YOUR OBJECTIVE
Please retype the listing below exactly, from its opening line through the line where "Genes: WP_067869886.1 or" appears.
○ ○ ○ ○
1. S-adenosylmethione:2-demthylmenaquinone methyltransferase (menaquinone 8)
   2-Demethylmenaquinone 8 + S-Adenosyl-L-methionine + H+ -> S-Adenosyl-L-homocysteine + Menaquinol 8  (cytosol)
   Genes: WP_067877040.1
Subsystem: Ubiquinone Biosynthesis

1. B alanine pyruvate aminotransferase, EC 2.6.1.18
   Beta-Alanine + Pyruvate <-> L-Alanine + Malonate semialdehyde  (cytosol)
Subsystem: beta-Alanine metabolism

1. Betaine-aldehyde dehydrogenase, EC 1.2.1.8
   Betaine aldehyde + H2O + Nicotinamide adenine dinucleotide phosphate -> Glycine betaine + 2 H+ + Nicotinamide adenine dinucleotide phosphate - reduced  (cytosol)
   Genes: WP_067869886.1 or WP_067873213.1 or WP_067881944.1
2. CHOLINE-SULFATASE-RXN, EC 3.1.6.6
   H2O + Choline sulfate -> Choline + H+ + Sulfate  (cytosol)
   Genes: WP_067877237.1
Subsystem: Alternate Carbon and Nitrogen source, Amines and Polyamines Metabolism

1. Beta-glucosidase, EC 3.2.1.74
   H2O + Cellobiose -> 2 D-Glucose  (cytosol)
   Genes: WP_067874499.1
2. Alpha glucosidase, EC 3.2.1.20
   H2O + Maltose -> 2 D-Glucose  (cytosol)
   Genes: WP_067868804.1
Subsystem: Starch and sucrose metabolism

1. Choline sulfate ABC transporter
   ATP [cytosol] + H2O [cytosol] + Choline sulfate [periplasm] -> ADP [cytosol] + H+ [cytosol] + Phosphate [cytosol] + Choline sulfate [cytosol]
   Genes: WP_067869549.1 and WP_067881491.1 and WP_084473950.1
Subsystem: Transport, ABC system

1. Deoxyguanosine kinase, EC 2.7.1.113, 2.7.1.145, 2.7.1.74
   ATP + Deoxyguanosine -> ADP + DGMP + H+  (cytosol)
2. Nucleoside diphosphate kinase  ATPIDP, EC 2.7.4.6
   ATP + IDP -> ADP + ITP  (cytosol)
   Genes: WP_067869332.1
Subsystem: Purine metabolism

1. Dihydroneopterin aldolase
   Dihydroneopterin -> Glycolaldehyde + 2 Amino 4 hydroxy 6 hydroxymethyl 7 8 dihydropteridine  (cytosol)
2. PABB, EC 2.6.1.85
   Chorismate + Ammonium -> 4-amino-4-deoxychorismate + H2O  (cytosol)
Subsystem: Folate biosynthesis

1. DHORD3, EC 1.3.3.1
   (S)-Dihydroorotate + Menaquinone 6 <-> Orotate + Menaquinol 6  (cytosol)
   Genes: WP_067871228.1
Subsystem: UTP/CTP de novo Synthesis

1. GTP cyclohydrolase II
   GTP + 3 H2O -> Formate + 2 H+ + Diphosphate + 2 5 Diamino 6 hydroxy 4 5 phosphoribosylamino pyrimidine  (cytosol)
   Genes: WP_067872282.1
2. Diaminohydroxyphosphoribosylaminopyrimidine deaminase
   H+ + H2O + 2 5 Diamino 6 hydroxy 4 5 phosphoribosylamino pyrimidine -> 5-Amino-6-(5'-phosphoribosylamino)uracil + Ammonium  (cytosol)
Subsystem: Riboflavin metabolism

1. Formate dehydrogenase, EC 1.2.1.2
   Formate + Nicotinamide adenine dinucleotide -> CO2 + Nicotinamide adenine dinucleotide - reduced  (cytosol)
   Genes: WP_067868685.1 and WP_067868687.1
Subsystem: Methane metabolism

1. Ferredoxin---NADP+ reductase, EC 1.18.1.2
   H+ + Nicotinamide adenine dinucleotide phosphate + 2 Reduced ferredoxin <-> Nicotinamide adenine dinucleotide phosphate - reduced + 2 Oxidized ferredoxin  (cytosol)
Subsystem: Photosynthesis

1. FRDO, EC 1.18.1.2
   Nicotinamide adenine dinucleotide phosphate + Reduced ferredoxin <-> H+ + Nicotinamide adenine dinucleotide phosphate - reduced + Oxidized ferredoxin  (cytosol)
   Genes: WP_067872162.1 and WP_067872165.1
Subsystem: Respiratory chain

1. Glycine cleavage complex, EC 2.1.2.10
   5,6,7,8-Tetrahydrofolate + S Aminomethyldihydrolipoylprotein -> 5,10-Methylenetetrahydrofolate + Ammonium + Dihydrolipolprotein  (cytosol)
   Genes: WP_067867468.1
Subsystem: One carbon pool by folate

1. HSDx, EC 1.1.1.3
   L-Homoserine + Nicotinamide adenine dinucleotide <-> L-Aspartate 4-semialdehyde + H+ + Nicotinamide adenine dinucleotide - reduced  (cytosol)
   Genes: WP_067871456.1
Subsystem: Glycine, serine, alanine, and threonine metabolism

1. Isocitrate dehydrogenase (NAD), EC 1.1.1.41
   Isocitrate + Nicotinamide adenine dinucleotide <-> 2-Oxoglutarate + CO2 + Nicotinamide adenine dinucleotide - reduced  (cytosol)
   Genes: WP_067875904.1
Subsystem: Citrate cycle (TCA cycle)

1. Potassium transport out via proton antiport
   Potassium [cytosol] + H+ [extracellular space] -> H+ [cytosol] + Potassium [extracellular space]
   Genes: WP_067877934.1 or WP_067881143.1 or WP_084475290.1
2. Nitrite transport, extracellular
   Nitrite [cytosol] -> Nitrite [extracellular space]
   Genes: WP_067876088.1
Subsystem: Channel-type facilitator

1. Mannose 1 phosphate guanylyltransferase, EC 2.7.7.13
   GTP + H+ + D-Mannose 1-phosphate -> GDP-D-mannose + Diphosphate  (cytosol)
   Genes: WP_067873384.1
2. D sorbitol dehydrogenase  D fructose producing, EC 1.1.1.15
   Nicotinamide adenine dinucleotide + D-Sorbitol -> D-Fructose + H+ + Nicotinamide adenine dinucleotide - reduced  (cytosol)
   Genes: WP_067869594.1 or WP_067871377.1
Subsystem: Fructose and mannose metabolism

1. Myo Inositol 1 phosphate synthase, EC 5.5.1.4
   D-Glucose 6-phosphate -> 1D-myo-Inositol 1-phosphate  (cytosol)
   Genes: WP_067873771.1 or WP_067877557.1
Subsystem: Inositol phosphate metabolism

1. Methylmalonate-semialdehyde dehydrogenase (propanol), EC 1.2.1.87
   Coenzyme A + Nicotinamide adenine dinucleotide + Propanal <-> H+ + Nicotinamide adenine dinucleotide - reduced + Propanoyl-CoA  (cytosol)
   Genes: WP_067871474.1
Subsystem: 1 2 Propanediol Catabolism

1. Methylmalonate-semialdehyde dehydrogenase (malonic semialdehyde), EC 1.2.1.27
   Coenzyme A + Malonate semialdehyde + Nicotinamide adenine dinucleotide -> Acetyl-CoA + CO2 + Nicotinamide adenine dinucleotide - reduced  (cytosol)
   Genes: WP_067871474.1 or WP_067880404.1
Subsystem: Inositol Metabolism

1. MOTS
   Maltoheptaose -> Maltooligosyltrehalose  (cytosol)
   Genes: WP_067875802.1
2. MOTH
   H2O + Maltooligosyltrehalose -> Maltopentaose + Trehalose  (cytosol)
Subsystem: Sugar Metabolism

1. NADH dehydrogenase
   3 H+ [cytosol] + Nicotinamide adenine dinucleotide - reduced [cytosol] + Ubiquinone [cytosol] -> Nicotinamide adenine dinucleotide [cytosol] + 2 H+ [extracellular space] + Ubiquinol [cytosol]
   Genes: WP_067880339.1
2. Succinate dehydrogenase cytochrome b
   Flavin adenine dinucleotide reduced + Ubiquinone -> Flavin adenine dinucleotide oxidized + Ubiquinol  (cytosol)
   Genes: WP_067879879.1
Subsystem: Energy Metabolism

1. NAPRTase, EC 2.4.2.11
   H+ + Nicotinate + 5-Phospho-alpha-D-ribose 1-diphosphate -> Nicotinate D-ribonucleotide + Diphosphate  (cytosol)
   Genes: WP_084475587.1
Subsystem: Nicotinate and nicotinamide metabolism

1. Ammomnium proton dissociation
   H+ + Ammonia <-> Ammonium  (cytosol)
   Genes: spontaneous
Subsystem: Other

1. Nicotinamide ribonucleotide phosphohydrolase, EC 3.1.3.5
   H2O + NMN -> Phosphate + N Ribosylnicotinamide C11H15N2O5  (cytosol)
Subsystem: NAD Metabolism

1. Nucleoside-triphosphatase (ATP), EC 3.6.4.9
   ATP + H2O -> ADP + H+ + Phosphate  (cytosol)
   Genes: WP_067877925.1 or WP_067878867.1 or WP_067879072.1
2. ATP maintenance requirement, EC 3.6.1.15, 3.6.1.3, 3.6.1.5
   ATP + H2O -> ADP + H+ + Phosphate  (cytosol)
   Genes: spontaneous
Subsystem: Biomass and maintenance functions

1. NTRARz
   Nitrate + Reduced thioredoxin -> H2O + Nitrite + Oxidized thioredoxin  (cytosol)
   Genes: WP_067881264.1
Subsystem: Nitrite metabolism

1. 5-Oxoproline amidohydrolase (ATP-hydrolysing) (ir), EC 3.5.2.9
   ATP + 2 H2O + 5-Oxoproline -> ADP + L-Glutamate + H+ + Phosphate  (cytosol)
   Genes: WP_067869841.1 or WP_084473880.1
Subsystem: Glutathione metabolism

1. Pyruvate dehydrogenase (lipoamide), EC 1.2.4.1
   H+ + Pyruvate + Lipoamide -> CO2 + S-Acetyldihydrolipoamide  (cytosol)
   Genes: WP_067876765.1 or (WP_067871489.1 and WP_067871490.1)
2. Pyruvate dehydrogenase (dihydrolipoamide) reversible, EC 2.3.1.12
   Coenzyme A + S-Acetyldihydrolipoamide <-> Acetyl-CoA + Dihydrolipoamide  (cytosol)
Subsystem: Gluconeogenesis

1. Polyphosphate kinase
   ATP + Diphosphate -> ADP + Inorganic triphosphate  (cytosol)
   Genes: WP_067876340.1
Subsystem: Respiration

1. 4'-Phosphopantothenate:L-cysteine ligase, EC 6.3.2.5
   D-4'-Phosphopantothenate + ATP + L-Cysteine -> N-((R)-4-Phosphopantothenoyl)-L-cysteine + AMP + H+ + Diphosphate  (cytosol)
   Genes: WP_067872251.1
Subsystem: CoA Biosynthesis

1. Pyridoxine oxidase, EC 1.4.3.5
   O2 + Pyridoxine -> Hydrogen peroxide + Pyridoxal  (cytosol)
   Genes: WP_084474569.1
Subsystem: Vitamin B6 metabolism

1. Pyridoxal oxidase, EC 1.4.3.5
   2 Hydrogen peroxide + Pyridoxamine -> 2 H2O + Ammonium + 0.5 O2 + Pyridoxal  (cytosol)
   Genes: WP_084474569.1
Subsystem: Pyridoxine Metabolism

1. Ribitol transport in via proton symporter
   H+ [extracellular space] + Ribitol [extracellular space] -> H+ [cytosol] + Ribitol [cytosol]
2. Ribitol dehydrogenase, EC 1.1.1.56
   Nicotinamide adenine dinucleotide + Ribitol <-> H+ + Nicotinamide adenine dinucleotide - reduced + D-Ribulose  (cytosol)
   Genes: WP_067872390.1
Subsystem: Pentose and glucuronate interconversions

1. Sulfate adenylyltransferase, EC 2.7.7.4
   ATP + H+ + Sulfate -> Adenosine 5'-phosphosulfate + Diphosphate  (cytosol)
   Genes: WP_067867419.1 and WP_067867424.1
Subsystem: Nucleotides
○ ○ ○ ○
SOLUTION TO THIS TASK
1. S-adenosylmethione:2-demthylmenaquinone methyltransferase (menaquinone 8)
   2-Demethylmenaquinone 8 + S-Adenosyl-L-methionine + H+ -> S-Adenosyl-L-homocysteine + Menaquinol 8  (cytosol)
   Genes: WP_067877040.1
Subsystem: Ubiquinone Biosynthesis

1. B alanine pyruvate aminotransferase, EC 2.6.1.18
   Beta-Alanine + Pyruvate <-> L-Alanine + Malonate semialdehyde  (cytosol)
Subsystem: beta-Alanine metabolism

1. Betaine-aldehyde dehydrogenase, EC 1.2.1.8
   Betaine aldehyde + H2O + Nicotinamide adenine dinucleotide phosphate -> Glycine betaine + 2 H+ + Nicotinamide adenine dinucleotide phosphate - reduced  (cytosol)
   Genes: WP_067869886.1 or WP_067873213.1 or WP_067881944.1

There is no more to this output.